Jakarta – Seorang nenek berusia 90 tahun yang menjadi korban penculikan oleh Hamas selama berbulan-bulan akhirnya dibebaskan setelah dirinya menyebut nama Lionel Messi sang maestro sepak bola asal Argentina.

Diketahui nenek berusia 90 tahun itu selamat dari penculikan karena menyebut nama Lionel Messi.

Menurut laporan Marca, sang nenek menjadi korban penculikan oleh Hamas selama berbulan-bulan.

”SPACEIKLAN”

Saat itu, beredar gambar yang menunjukkan wanita tua memegang senjata besar bersama tentara Hamas seraya menyapa kamera.

Publik mulanya mengira sang nenek berasal dari Israel. Namun, wanita paruh baya itu ternyata dari Argentina yang bernama Ester Cunio.

Ester Cunio bercerita bahwa nama Lionel Messi telah menyelamatkan hidupnya saat diculik oleh Hamas.

Saat itu, Ester mengaku kebingungan ketika berkomunikasi dengan para penculik, yakni Hamas karena kendala bahasa.

“Saya mengatakan kepadanya untuk tidak berbicara dengan saya tak mengerti bahasanya,” kata Ester Cunio, dikutip dari Marca.

“Bahasa Arab dan bahasa Ibrani saya buruk.
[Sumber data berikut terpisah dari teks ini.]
MNXR168028: reaction in the MetaNetX namespace

Reaction: 1-O-(1Z-alkenyl)-2-acyl-sn-glycero-3-phospho-L-serine (MNXM1107267) + ethanolamine (MNXM218) = a 1-O-(1Z-alkenyl)-2-acyl-sn-glycero-3-phosphoethanolamine (MNXM1516) + L-serine (MNXM737787)
Mass and charge balanced.
Compounds:
- 1-O-(1Z-alkenyl)-2-acyl-sn-glycero-3-phospho-L-serine (MNXM1107267; chebi:78355), C9H13NO9P*2, charge -1, SMILES [*]/C=C\OC[C@H](COP(=O)([O-])OC[C@H]([NH3+])C(=O)[O-])OC([*])=O
- ethanolamine (MNXM218; chebi:57603), C2H8NO, charge 1, SMILES [NH3+]CCO
- a 1-O-(1Z-alkenyl)-2-acyl-sn-glycero-3-phosphoethanolamine (MNXM1516; chebi:77290), C8H14NO7P*2, charge 0, SMILES [*]/C=C\OC[C@H](COP(=O)([O-])OCC[NH3+])OC([*])=O
- L-serine (MNXM737787; chebi:33384), C3H7NO3, charge 0, SMILES [NH3+][C@@H](CO)C(=O)[O-]

The same reaction in each source database:
- Rhea 41632: a 1-O-(1Z-alkenyl)-2-acyl-sn-glycero-3-phosphoethanolamine + L-serine = 1-O-(1Z-alkenyl)-2-acyl-sn-glycero-3-phospho-L-serine + ethanolamine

Saya berbicara bahasa Spanyol Argentina, jadi dia bertanya apa itu Argentina.”

Setelah sang penculik bertanya, Ester lantas menjelaskan bahwa dirinya berasal dari negara kelahiran Lionel Messi.

“Saya katakan kepadanya ‘Apakah Anda menonton sepak bola?’ Dia bilang dia menyukainya dan saya katakan kepadanya saya berasal dari negara Messi,” imbuh Ester.

Ester menjelaskan, nama Messi membuat sang penculik memilih untuk berdamai karena ia mengakui juga mengidolakan bintang timnas Argentina itu.

“Dia terkejut dan mengatakan kepada saya bahwa dia mencintai Messi. Dia meletakkan tangannya di bahu saya, memberikan senjatanya,” tuturnya.

“Dia lalu menyuruh saya membuat tanda tangan perdamaian dan mereka mengambil foto,” ungkap Ester.

Ester mengungkapkan bahwa dirinya berharap Messi bisa memberikan pertolongan agar keluarganya bisa diselamatkan dari penculikan.

“Sekarang saya berharap jika melihat saya diselamatkan karena nama dia, saya akan memintanya untuk membantu cucu-cucu saya yang masih diculik,” kata dia.

“Mereka adalah anak-anak baik. Nama mereka adalah David dan Ariel,” ujarnya.